人家出去玩,她在家里练习,人家谈男女朋友,她就只能听着梅秀清的安排,人家有父母疼爱,她有个比任何父母都严格的母亲。
妗儿哭的跟个泪人一样,“妈,很好,我不怪你,你看要不是小时候练习,我现在也不能跳舞了,跟健夫结婚多好,健夫对我特别好。”
就这一件事情,梅秀清是满意的,减减负不管如何,对着自己女儿好,她现在就图这个了。
要是有下辈子,还愿意做母女,她好好的对孩子,没爸爸她就让这孩子比有爸爸的还幸福。
妗儿在外面等着,手术差不多的时候,金健夫也赶过来了,人家现在夫妻是真的相依为命。
宋清如遇到了妗儿,难免伤怀,回家的时候看着太红旗,“你休息的时候再出去找找吧,也别去远的地方了,就在这些胡同里面带着我转悠转悠。”
“咱们留意一下孩子打听打听,我就觉得这孩子其实就在着城里,不然当初那么多人盯着,转移不出去的,一个团伙那么多孩子,而且往好的里面想,不一定就是人贩子。”
“再一个,我们去胡同里面看看,找找那些手艺人,我准备记录下来,以后这些胡同文化慢慢的就没了。”

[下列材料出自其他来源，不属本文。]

- 0.00000029 mM for amprenavir (HIV-1 subtype C protease); Human immunodeficiency virus 1 [Coman 2008]
- 0.0000003 mM for indinavir (wild-type protein); Human immunodeficiency virus 1 [Mahalingam 2010]
- 0.00000031 mM for (3aS,5R,6aR)-hexahydro-2H-cyclopenta[b]furan-5-yl-(2S,3R)-3-hydroxy-4-(4-methoxy-N-(((S)-5-oxopyrrolidin-2-yl)methyl)phenylsulfonamido)-1-phenylbutan-2-ylcarbamate; Human immunodeficiency virus 1 [Ghosh 2009]
- 0.00000031 mM for (3aS,5R,6aR)-hexahydro-2H-cyclopenta[b]furan-5-yl-(2S,3R)-4-(4-amino-N-(((R)-5-oxopyrrolidin-2-yl)methyl)phenylsulfonamido)-3-hydroxy-1-phenylbutan-2-ylcarbamate; Human immunodeficiency virus 1 [Ghosh 2009]
- 0.00000031 mM for (3R,3aS,6aR)-hexahydrofuro[2,3-b]furan-3-yl [(2S,3S)-3-hydroxy-4-[(4R)-4-[[4-(hydroxymethyl)-2-methylbenzyl]carbamoyl]-5,5-dimethyl-1,3-thiazolidin-3-yl]-4-oxo-1-phenylbutan-2-yl]carbamate; Human immunodeficiency virus 1 [Ghosh 2010]
- 0.00000031 mM for (3R,3aS,6aR)-hexahydrofuro[2,3-b]furan-3-yl-(2S,3R)-4-(4-amino-N-(((R)-2-oxooxazolidin-4-yl)methyl)phenylsulfonamido)-3-hydroxy-1-phenylbutan-2-ylcarbamate; Human immunodeficiency virus 1 [Ghosh 2009]
- 0.00000031 mM for (R)-N-(2-methylbenzyl)-3-[(2S,3S)-2-hydroxy-3-(3-amino-2-chlorobenzoyl)amino-4-(4-ethoxyphenyl)butanoyl]-5,5-dimethyl-1,3-thiazolidine-4-carboxamide; Human immunodeficiency virus 1 [Mimoto 2008]
- 0.00000031 mM for 4,7-dibenzyl-5,6-dihydroxy-1,3-bis(naphthalen-2-ylmethyl)-1,3-diazepan-2-one; Human immunodeficiency virus 1 [Khedkar 2010]
- 0.00000031 mM for N-[(1S,2R)-3-[(1,3-benzothiazol-6-ylsulfonyl)(pentyl)amino]-1-benzyl-2-hydroxypropyl]-3-hydroxybenzamide; Human immunodeficiency virus 1 [Altman 2008a]
- 0.00000031 mM for N-[(2S,3R)-4-[(1,3-benzothiazol-6-ylsulfonyl)[(2S)-2-methylbutyl]amino]-3-hydroxy-1-phenylbutan-2-yl]-3-hydroxybenzamide (D30N/L63P/N88D mutant protein); Human immunodeficiency virus 1 [Nalam 2010]
- 0.000000311 mM for (R)-N-(2-methylbenzyl)-3-[(2S,3S)-2-hydroxy-3-(3-amino-2-chlorobenzoyl)amino-4-(4-methoxyphenyl)butanoyl]-5,5-dimethyl-1,3-thiazolidine-4-carboxamide; Human immunodeficiency virus 1 [Mimoto 2008]
- 0.000000317 mM for (5S)-3-(4-acetylphenyl)-N-[(2S,3R)-3-hydroxy-4-[[[4-(hydroxymethyl)phenyl]sulfonyl](2-methylpropyl)amino]-1-phenylbutan-2-yl]-2-oxo-1,3-oxazolidine-5-carboxamide (wild type enzyme, in 0.1 M sodium acetate, 1 M sodium chloride, 1 mM EDTA, 1 mM dithiothreitol, 2% (v/v) DMSO, and 1 mg/ml bovine serum albumin, at pH 4.7 and 22°C); Human immunodeficiency virus 1 [Ali 2010]
- 0.000000319 mM for (5S)-3-(3-fluorophenyl)-N-[(2S,3R)-3-hydroxy-4-[[[4-(hydroxymethyl)phenyl]sulfonyl](2-methylpropyl)amino]-1-phenylbutan-2-yl]-2-oxo-1,3-oxazolidine-5-carboxamide (wild type enzyme, in 0.1 M sodium acetate, 1 M sodium chloride, 1 mM EDTA, 1 mM dithiothreitol, 2% (v/v) DMSO, and 1 mg/ml bovine serum albumin, at pH 4.7 and 22°C); Human immunodeficiency virus 1 [Ali 2010]
- 0.00000033 mM for (5S)-3-(3,4-difluorophenyl)-N-[(2S,3R)-3-hydroxy-4-[[[4-(hydroxymethyl)phenyl]sulfonyl](2-methylpropyl)amino]-1-phenylbutan-2-yl]-2-oxo-1,3-oxazolidine-5-carboxamide (wild type enzyme, in 0.1 M sodium acetate, 1 M sodium chloride, 1 mM EDTA, 1 mM dithiothreitol, 2% (v/v) DMSO, and 1 mg/ml bovine serum albumin, at pH 4.7 and 22°C); Human immunodeficiency virus 1 [Ali 2010]
- 0.00000033 mM for atazanavir (L10I/G48V/I54V/L63P/V82A mutant protein); Human immunodeficiency virus 1 [Nalam 2010]
- 0.00000033 mM for darunavir (I50V/A71V mutant protein); Human immunodeficiency virus 1 [Nalam 2010]
- 0.00000034 mM for (3R)-N-[(1S,2R)-1-benzyl-2-hydroxy-3-[[(4-methoxyphenyl)sulfonyl][(2S)-2-methylbutyl]amino]propyl]-3-hydroxypentanamide; Human immunodeficiency virus 1 [Altman 2008a]
- 0.00000034 mM for 4,7-dibenzyl-5,6-dihydroxy-1,3-bis[4-(hydroxymethyl)benzyl]-1,3-diazepan-2-one; Human immunodeficiency virus 1 [Khedkar 2010]
- 0.00000034 mM for amprenavir (I50V/A71V mutant protein); Human immunodeficiency virus 1 [Nalam 2010]

References:
[Ringe 1994] Ringe, D. X-ray structures of retroviral proteases and their inhibitor-bound complexes (1994), Methods Enzymol., 241, 157-177.
[Ermolieff 1997] Ermolieff, J.; Lin, X.; Tang, J. Kinetic properties of saquinavir-resistant mutants of human immunodeficiency virus type 1 protease and their implications in drug resistance in vivo (1997), Biochemistry, 36, 12364-12370.
[Clemente 2004] Clemente, J.C.; Moose, R.E.; Hemrajani, R.; Whitford, L.R.; Govindasamy, L.; Reutzel, R.; McKenna, R.; Agbandje-McKenna, M.; Goodenow, M.M.; Dunn, B.M. Comparing the accumulation of active- and nonactive-site mutations in the HIV-1 protease (2004), Biochemistry, 43, 12141-12151.
[Skalova 2006] Skalova, T.; Dohnalek, J.; Duskova, J.; Petrokova, H.; Hradilek, M.; Soucek, M.; Konvalinka, J.; Hasek, J. HIV-1 protease mutations and inhibitor modifications monitored on a series of complexes. Structural basis for the effect of the A71V mutation on the active site (2006), J. Med. Chem., 49, 5777-5784.
[Coman 2008] Coman, R.M.; Robbins, A.H.; Fernandez, M.A.; Gilliland, C.T.; Sochet, A.A.; Goodenow, M.M.; McKenna, R.; Dunn, B.M. The contribution of naturally occurring polymorphisms in altering the biochemical and structural characteristics of HIV-1 subtype C protease (2008), Biochemistry, 47, 731-743.
[Mimoto 2008] Mimoto, T.; Nojima, S.; Terashima, K.; Takaku, H.; Shintani, M.; Hayashi, H. Structure-activity relationships of novel HIV-1 protease inhibitors containing the 3-amino-2-chlorobenzoyl-allophenylnorstatine structure (2008), Bioorg. Med. Chem., 16, 1299-1308.
[Altman 2008a] Altman, M.D.; Ali, A.; Kumar Reddy, G.S.; Nalam, M.N.; Anjum, S.G.; Cao, H.; Chellappan, S.; Kairys, V.; Fernandes, M.X.; Gilson, M.K.; Schiffer, C.A.; Rana, T.M.; Tidor, B. HIV-1 protease inhibitors from inverse design in the substrate envelope exhibit subnanomolar binding to drug-resistant variants (2008), J. Am. Chem. Soc., 130, 6099-6113.
[Gohda 2006] Gohda, K. A quantitative structure-activity relationship study for structurally diverse HIV-1 protease inhibitors: Contribution of conformational flexibility to inhibitory activity (2006), J. Enzyme Inhib. Med. Chem., 21, 609-615.
[Kozisek 2007] Kozisek, M.; Bray, J.; Rezacova, P.; Saskova, K.; Brynda, J.; Pokorna, J.; Mammano, F.; Rulisek, L.; Konvalinka, J. Molecular analysis of the HIV-1 resistance development: enzymatic activities, crystal structures, and thermodynamics of nelfinavir-resistant HIV protease mutants (2007), J. Mol. Biol., 374, 1005-1016.
[Blackburn 2009] Blackburn, M.E.; Veloro, A.M.; Fanucci, G.E. Monitoring inhibitor-induced conformational population shifts in HIV-1 protease by pulsed EPR spectroscopy (2009), Biochemistry, 48, 8765-8767.
[Ghosh 2010] Ghosh, A.K.; Gemma, S.; Simoni, E.; Baldridge, A.; Walters, D.E.; Ide, K.; Tojo, Y.; Koh, Y.; Amano, M.; Mitsuya, H. Synthesis and biological evaluation of novel allophenylnorstatine-based HIV-1 protease inhibitors incorporating high affinity P2-ligands (2010), Bioorg. Med. Chem. Lett., 20, 1241-1246.
[Ghosh 2009] Ghosh, A.K.; Leshchenko-Yashchuk, S.; Anderson, D.D.; Baldridge, A.; Noetzel, M.; Miller, H.B.; Tie, Y.; Wang, Y.F.; Koh, Y.; Weber, I.T.; Mitsuya, H. Design of HIV-1 protease inhibitors with pyrrolidinones and oxazolidinones as novel P1-ligands to enhance backbone-binding interactions with protease: synthesis, biological evaluation, and protein-ligand X-ray studies (2009), J. Med. Chem., 52, 3902-3914.
[Mahalingam 2010] Mahalingam, A.K.; Axelsson, L.; Ekegren, J.K.; Wannberg, J.; Kihlstroem, J.; Unge, T.; Wallberg, H.; Samuelsson, B.; Larhed, M.; Hallberg, A. HIV-1 protease inhibitors with a transition-state mimic comprising a tertiary alcohol: improved antiviral activity in cells (2010), J. Med. Chem., 53, 607-615.
[Khedkar 2010] Khedkar, V.M.; Ambre, P.K.; Verma, J.; Shaikh, M.S.; Pissurlenkar, R.R.; Coutinho, E.C. Molecular docking and 3D-QSAR studies of HIV-1 protease inhibitors (2010), J. Mol. Model., 16, 1251-1268.
[Nalam 2010] Nalam, M.N.; Ali, A.; Altman, M.D.; Reddy, G.S.; Chellappan, S.; Kairys, V.; Ozen, A.; Cao, H.; Gilson, M.K.; Tidor, B.; Rana, T.M.; Schiffer, C.A. Evaluating the substrate-envelope hypothesis: structural analysis of novel HIV-1 protease inhibitors designed to be robust against drug resistance (2010), J. Virol., 84, 5368-5378.
[Ali 2010] Ali, A.; Reddy, G.S.; Nalam, M.N.; Anjum, S.G.; Cao, H.; Schiffer, C.A.; Rana, T.M. Structure-based design, synthesis, and structure-activity relationship studies of HIV-1 protease inhibitors incorporating phenyloxazolidinones (2010), J. Med. Chem., 53, 7699-7708.
[Ghosh 2011] Ghosh, A.K.; Chapsal, B.D.; Baldridge, A.; Steffey, M.P.; Walters, D.E.; Koh, Y.; Amano, M.; Mitsuya, H. Design and synthesis of potent HIV-1 protease inhibitors incorporating hexahydrofuropyranol-derived high affinity P2 ligands: structure-activity studies and biological evaluation (2011), J. Med. Chem., 54, 622-634.
[Tie 2012] Tie, Y.; Wang, Y.F.; Boross, P.I.; Chiu, T.Y.; Ghosh, A.K.; Tozser, J.; Louis, J.M.; Harrison, R.W.; Weber, I.T. Critical differences in HIV-1 and HIV-2 protease specificity for clinical inhibitors (2012), Protein Sci., 21, 339-350.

宋清如就想着做点什么,她去找了,孩子就算找不到,心里也不难受。
太红旗看着她,心里就说是傻子,你说人家的孩子丢了,她见一回难过一会,这都多久了,还要去找。
自己推着自行车就出来了,“你拽好我了,我骑着慢一点,有事你直接跳车,知道吗?”
“知道了,你给我拿着包。”
“里面还挺沉的啊。”
“那是,我放了个大本子呢。”
宋清如能写会画,大概是学语言的,自带浪漫天赋,她自己要把这些胡同文化记录下来,然后给翻译成英法,让国外的人也了解胡同文化。
胡同里面孩子多啊,一串一串的,院子里孩子也多都是凑着玩的。
她自己捏了捏丫丫的照片,没敢问,怕人家一看就传出去了,打草惊蛇。
把包里的糖拿出来,一人一块儿,她买的糖都是好的,不是那种硬糖。
“能不能去你们院子里看一看啊,姐姐是画画的。”
这群孩子就没有说不好的,主动带着去看,一个口才比一个好,叭叭叭的说。
这院子是哪儿里的,里面曾经有什么名人,发生了什么故事,现在还剩下什么,最值钱的是什么,真的是很厉害了。
一上午就看了这么一个院子,太红旗就跟着,他自己拿着包,里面还有半兜子糖,面无表情的,心想感情跟自己结婚的,不是个哭包,是个散糖童女。
他自己心眼坏,但是还就是特别喜欢宋清如这样的好心肠,自己抓了一把糖,拿出来给孩子吃,“你们这里最近有没有新来的小妹妹啊,漂亮小妹妹两颗糖,你喊来我就给。”
结果人家孩子就说是人贩子,喊了大人来,宋清如赶紧解释,“不是的,我们不是人贩子,是这样的,我丈夫是航空兵,我是研究语言的,对胡同文化特别有兴趣,就来记录下来,您看这是我的绘画图本跟笔记,我想着以后翻译出来了,给外国人也看看,看看我们老祖宗的文化。”
解释了一圈,人家竖了个大拇指,“了不得,我带着你们看,这毛孩子懂什么啊,跟着我来,我这里面传家的东西都有呢,让外国佬看看,咱们也不差,好东西多了去了。”
巧了,这人恰好是房东,家底是有的,宋清如一说就信了,主要是大着个肚子,也不像是人贩子。
宋清如就晃荡了两天,晚上在那里整理,趁着印象当中的记忆给接到尽可能详细的描绘下来,你叫什么胡同,用的是什么石头铺的,门口是有个什么物件,以前住的是什么人,门当跟户对有没有。
一点一点的,她其实懂得不多,知道也就是人家跟她说的那一点,自己皱着眉头。
太红旗叹了一口气,自己拿过本子来,“你可歇着吧,别累着我儿子了。”
拿过来对着那画本刷刷的写,这些他才清楚,这才是土生土长见过世面的原生土著。
太红旗一点的小摆件他都清楚,都明白。